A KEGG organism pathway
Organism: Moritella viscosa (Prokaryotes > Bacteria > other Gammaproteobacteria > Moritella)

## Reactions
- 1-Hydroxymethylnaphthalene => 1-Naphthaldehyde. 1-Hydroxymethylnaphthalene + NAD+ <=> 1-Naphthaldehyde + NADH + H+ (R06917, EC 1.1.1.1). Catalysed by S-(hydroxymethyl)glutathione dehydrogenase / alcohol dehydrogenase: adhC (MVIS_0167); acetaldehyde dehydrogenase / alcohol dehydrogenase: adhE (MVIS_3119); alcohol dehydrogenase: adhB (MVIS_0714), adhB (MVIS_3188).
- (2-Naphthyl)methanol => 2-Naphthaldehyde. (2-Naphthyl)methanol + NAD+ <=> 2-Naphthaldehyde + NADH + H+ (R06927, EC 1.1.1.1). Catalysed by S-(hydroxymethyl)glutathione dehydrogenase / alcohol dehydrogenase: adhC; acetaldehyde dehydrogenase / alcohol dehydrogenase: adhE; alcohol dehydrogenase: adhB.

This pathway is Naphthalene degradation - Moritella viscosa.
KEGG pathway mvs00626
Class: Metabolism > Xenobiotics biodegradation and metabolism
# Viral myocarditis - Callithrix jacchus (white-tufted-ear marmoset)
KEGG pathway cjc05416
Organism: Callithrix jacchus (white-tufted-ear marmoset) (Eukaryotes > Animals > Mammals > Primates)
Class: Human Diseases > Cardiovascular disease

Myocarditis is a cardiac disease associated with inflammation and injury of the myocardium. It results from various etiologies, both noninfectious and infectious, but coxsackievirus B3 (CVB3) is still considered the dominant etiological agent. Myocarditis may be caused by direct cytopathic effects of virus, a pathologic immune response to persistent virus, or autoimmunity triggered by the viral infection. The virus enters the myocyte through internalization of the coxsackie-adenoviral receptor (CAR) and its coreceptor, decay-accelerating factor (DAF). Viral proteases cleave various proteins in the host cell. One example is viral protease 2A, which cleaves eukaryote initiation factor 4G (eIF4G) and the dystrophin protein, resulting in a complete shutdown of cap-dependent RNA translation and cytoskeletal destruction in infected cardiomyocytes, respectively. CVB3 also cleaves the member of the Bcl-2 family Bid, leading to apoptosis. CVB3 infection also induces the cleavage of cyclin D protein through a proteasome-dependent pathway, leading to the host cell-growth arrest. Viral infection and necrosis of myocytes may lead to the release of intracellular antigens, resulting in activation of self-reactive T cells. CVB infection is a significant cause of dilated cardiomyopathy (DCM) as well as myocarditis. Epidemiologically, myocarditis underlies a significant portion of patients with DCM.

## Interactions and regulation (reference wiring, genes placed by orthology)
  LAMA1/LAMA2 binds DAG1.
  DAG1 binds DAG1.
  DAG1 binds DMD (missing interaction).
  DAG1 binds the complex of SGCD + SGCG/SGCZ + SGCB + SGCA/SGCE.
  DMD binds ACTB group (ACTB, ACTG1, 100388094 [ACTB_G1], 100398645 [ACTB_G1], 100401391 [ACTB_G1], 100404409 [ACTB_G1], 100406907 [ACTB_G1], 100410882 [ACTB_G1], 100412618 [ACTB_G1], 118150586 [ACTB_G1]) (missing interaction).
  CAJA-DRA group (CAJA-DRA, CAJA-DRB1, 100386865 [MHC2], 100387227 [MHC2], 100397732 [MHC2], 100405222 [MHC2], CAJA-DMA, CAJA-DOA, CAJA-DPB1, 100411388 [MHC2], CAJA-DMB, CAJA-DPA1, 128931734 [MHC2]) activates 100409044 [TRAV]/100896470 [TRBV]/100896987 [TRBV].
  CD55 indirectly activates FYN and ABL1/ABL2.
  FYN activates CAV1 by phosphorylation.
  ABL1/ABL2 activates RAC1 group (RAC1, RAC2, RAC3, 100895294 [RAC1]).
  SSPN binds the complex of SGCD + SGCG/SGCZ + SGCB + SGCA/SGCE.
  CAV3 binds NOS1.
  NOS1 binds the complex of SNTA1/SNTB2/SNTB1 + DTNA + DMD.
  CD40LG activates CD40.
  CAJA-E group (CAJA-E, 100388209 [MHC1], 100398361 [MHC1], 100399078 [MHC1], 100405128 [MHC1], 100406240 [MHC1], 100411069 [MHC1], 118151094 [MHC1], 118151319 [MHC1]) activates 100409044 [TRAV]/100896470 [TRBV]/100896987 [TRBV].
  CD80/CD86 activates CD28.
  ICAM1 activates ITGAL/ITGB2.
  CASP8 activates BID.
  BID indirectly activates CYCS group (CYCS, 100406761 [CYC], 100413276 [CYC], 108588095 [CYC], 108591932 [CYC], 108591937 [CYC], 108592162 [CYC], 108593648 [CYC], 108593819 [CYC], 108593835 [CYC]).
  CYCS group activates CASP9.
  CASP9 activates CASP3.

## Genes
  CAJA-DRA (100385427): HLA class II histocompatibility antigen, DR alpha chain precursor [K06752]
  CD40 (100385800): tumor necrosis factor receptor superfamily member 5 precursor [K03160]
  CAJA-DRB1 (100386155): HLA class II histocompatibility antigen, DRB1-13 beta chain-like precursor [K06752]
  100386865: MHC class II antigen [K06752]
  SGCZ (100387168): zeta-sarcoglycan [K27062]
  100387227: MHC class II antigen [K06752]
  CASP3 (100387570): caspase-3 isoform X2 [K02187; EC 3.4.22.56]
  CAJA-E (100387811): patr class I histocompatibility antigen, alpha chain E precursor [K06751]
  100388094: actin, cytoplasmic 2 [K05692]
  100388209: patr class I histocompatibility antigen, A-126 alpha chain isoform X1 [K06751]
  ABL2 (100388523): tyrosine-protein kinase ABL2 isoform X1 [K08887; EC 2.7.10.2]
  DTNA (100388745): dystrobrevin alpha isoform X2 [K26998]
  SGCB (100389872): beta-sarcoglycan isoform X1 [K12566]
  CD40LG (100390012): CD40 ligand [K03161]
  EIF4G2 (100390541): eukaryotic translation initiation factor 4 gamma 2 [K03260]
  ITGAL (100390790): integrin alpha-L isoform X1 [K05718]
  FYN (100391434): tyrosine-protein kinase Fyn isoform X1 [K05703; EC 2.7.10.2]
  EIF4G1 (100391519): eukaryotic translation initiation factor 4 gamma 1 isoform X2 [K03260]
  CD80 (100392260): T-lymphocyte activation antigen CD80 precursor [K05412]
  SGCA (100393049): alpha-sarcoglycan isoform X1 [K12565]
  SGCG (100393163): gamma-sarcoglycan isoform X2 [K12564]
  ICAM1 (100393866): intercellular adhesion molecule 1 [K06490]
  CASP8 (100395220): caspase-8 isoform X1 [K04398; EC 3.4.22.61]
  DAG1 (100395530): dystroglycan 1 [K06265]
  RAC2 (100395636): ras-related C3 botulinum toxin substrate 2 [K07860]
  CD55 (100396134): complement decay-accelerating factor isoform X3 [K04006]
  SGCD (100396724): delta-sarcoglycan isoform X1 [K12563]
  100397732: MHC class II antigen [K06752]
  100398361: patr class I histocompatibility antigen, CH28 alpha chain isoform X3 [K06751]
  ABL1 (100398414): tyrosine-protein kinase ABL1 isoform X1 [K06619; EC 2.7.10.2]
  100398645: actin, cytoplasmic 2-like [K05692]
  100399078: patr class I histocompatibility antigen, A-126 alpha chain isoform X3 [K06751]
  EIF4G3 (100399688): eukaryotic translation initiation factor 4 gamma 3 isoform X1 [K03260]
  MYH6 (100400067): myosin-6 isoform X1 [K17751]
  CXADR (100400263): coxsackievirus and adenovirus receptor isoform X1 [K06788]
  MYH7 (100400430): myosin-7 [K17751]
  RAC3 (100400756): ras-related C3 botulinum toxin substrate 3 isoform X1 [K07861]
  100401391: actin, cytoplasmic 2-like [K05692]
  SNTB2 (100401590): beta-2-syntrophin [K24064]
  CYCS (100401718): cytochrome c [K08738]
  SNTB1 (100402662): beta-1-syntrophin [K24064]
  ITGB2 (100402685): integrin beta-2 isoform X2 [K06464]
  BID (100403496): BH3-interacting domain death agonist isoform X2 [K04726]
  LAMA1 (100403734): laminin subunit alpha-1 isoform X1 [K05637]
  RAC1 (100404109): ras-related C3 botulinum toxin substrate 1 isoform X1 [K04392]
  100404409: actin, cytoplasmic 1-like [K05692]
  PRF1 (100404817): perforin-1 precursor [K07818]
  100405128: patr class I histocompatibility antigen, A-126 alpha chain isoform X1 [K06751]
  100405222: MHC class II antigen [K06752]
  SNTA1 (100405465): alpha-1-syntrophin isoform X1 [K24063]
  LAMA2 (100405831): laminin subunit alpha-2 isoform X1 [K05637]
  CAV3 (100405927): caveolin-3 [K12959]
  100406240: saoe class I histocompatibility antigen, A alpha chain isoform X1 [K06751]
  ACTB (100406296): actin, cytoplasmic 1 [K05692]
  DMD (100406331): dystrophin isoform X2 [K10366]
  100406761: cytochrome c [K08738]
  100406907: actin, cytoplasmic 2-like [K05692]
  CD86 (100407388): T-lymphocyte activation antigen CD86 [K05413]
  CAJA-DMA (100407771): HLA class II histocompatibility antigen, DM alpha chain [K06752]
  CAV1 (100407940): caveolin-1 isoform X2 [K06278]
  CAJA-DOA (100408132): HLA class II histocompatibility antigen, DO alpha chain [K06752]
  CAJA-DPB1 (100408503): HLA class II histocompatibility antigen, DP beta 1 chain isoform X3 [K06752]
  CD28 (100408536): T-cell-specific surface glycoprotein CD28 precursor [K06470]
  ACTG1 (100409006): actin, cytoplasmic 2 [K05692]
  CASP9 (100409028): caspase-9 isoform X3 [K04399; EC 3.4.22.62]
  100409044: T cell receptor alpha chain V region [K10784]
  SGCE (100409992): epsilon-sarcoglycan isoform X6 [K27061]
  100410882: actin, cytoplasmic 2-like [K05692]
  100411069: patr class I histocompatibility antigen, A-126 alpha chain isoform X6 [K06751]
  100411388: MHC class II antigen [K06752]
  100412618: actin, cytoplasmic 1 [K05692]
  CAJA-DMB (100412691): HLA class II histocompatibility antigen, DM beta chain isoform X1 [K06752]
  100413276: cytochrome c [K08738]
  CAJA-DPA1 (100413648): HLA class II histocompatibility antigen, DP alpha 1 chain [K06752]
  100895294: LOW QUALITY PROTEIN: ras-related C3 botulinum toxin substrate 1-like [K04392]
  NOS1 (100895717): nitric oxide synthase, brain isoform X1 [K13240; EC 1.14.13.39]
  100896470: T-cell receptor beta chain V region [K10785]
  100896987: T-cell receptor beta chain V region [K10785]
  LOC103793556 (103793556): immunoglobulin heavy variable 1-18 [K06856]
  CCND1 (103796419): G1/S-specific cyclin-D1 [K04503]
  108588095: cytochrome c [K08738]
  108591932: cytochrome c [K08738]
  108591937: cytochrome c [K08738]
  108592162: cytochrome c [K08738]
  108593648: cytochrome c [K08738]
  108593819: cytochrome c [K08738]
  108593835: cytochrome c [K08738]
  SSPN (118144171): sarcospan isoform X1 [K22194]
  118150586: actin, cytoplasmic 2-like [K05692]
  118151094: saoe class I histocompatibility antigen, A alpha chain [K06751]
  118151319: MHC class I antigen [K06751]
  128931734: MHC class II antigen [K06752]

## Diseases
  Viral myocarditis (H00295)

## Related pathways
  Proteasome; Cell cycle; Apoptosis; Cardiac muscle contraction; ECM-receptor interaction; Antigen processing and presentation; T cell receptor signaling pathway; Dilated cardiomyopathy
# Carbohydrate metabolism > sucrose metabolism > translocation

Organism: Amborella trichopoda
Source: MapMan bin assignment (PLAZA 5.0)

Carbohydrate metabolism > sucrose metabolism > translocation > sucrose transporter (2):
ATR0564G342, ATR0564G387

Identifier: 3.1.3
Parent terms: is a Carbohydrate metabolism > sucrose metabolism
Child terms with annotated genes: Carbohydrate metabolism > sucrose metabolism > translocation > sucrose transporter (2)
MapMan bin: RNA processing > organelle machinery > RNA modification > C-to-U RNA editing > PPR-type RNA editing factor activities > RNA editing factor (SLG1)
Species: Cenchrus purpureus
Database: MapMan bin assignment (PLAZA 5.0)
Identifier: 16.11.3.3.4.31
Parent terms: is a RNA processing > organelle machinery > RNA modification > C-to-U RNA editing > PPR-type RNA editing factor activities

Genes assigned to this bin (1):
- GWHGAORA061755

Exercise instructions.
Lines with the word "marmoset" in them are the answer; report each one from the data.

The completed task.
# Viral myocarditis - Callithrix jacchus (white-tufted-ear marmoset)
Organism: Callithrix jacchus (white-tufted-ear marmoset) (Eukaryotes > Animals > Mammals > Primates)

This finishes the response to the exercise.